What Does Mitt Romney Really Think?

 

What does Mitt Romney really think about Obamacare? Romney and his partisans would like you to think one thing – that he was and is a conservative; that he was and is opposed to big government; that, as Governor in Massachusetts, he was not an enthusiast for Romneycare; that he merely made the best of a bad situation; that he did not seek to rally the rest of us to follow Massachusetts’ example; that he always resolutely opposed enacting something similar at the federal level; and that he is and always has been a principled defender of federalism who regards Obamacare as unconstitutional.

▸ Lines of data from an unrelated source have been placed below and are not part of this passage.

Phospholipid Biosynthesis CL(16:1(9Z)/19:0cycw7/18:1(9Z)/19:0cycw7) (SMP0121962, PW123270)

Organism: Pseudomonas aeruginosa
Category: Metabolic
Propagated by homology from PW001637

Summary
Phospholipids are membrane components in P. aeruginosa. All phospholipids contain sn-glycerol-3-phosphate esterified with fatty acids at the sn-1 and sn-2 positions. The reaction starts from a glycerone phosphate (dihydroxyacetone phosphate) produced in glycolysis. The glycerone phosphate is transformed into an sn-glycerol 3-phosphate (glycerol 3 phosphate) by NADPH-driven glycerol-3-phosphate dehydrogenase. sn-Glycerol 3-phosphate is transformed to a 1-acyl-sn-glycerol 3-phosphate (lysophosphatidic acid). This can be achieved by an sn-glycerol-3-phosphate acyltransferase that interacts either with a long-chain acyl-CoA or with an acyl-[acp]. The 1-acyl-sn-glycerol 3-phosphate is transformed into a 1,2-diacyl-sn-glycerol 3-phosphate (phosphatidic acid) through a 1-acylglycerol-3-phosphate O-acyltransferase. This compound is then converted into a CPD-diacylglycerol through a CTP phosphatidate cytididyltransferase. CPD-diacylglycerol can be transformed either into an L-1-phosphatidylserine or an L-1-phosphatidylglycerol-phosphate through a phosphatidylserine synthase or a phosphatidylglycerophosphate synthase, respectively. The L-1-phosphatidylserine transforms into L-1-phosphatidylethanolamine through a phosphatidylserine decarboxylase. On the other hand, L-1-phosphatidylglycerol-phosphate gets transformed into an L-1-phosphatidyl-glycerol through a phosphatidylglycerophosphatase. These 2 products combine to produce a cardiolipin and an ethanolamine. The L-1 phosphatidyl-glycerol can also interact with cardiolipin synthase resulting in a glycerol and a cardiolipin.

Steps
1. Dihydroxyacetone phosphate + Hydrogen Ion + NADPH => NADP + Glycerol 3-phosphate; enzyme: glycerol-3-phosphate dehydrogenase (aerobic); EC 1.1.1.94
2. Palmitoleyl-CoA + Glycerol 3-phosphate => Coenzyme A + LPA(16:1(9Z)/0:0); enzyme: Glycerol-3-phosphate acyltransferase (plsB)
3. LPA(16:1(9Z)/0:0) + acyl-[acp] => a holo-[acyl-carrier protein] + PA(16:1(9Z)/19:0cycw7); EC 2.3.1.51
4. Cytidine triphosphate + Hydrogen Ion + PA(16:1(9Z)/19:0cycw7) => CDP-DG(16:1(9Z)/19:0cycw7) + Pyrophosphate
5. CDP-DG(16:1(9Z)/19:0cycw7) + L-Serine => Cytidine monophosphate + Hydrogen Ion + PS(16:1(9Z)/19:0cycw7)
6. Hydrogen Ion + PS(16:1(9Z)/19:0cycw7) => PE(16:1(9Z)/19:0cycw7) + Carbon dioxide; enzyme: Phosphatidylserine decarboxylase proenzyme (psd)
7. LPA(16:1(9Z)/0:0) + 11,12-Methyleneoctadecanoyl-CoA => Coenzyme A + PA(16:1(9Z)/19:0cycw7)
8. acyl-[acp] + Glycerol 3-phosphate => a holo-[acyl-carrier protein] + LPA(16:1(9Z)/0:0); enzyme: Glycerol-3-phosphate acyltransferase (plsB); EC 2.3.1.15
9. CDP-DG(18:1(9Z)/19:0cycw7) + Glycerol 3-phosphate => Cytidine monophosphate + Hydrogen Ion + PGP(18:1(9Z)/19:0cycw7); EC 2.7.8.5
10. Water + PGP(18:1(9Z)/19:0cycw7) => PG(18:1(9Z)/19:0cycw7) + Phosphate; enzyme: phosphatidylglycerophosphatase
11. PG(16:1(9Z)/19:0cycw7) + PG(18:1(9Z)/19:0cycw7) => Glycerol + CL(16:1(9Z)/19:0cycw7/18:1(9Z)/19:0cycw7); enzyme: cardiolipin synthase (clsA); EC 2.7.8.-
12. PG(18:1(9Z)/19:0cycw7) + PE(16:1(9Z)/19:0cycw7) => Ethanolamine + CL(16:1(9Z)/19:0cycw7/18:1(9Z)/19:0cycw7)

Linked pathways
Glycolysis and Pyruvate Dehydrogenase (SMP0000807) via Dihydroxyacetone phosphate

Proteins
Cardiolipin synthase A (clsA, B7V5T6); acyl-[acp]; Phosphatidylserine decarboxylase proenzyme (psd, A6VD70); Glycerol-3-phosphate acyltransferase (plsB, B7V2U0)

Metabolites
11,12-Methyleneoctadecanoyl-CoA; CDP-DG(16:1(9Z)/19:0cycw7); CDP-DG(18:1(9Z)/19:0cycw7); CL(16:1(9Z)/19:0cycw7/18:1(9Z)/19:0cycw7); Carbon dioxide; Coenzyme A; Cytidine monophosphate; Cytidine triphosphate; Dihydroxyacetone phosphate; Ethanolamine; Glycerol; Glycerol 3-phosphate; Hydrogen Ion; L-Serine; LPA(16:1(9Z)/0:0); NADP; NADPH; PA(16:1(9Z)/19:0cycw7); PE(16:1(9Z)/19:0cycw7); PG(16:1(9Z)/19:0cycw7); PG(18:1(9Z)/19:0cycw7); PGP(18:1(9Z)/19:0cycw7); PS(16:1(9Z)/19:0cycw7); Palmitoleyl-CoA; Phosphate; Pyrophosphate; Water; a holo-[acyl-carrier protein]
Dioxin degradation in Corynebacterium pseudotuberculosis (strain FRC41)
Subsystem of Path2Models BMID000000140780, a genome-scale metabolic model of Corynebacterium pseudotuberculosis (strain FRC41). It holds 1 reaction.
The model assigns no subsystems; reactions are grouped by the KEGG pathway of their KEGG reaction. Arrows are two-way because the pipeline did not curate directions.

- H(+) + NADH(2-) + acetyl-CoA(4-) <=> CoA + acetaldehyde + NAD(+) in the intracellular. acetaldehyde:NAD+ oxidoreductase (CoA-acetylating) (EC 1.2.1.10), no gene assigned.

None of this is, in fact, true. Romney is a managerial progressive on the model of Herbert Hoover, Thomas E. Dewey, Dwight D. Eisenhower, Richard M. Nixon, George H.W. Bush, Bob Dole, George W. Bush, and John McCain. He is what Dewey called “a New-Deal Republican.” He was a consistent supporter of programs like Obamacare until this election campaign, and the minute he thinks that he can get away with it, he will once again show his true colors. We may find in the Fall that we have to vote for him because the other alternative is far, far worse (which it undoubtedly is), but we should not kid ourselves about what we are doing when we do it. Almost all of the men mentioned above posed as conservatives when they wanted our votes. Then, those who got elected sold us down the river.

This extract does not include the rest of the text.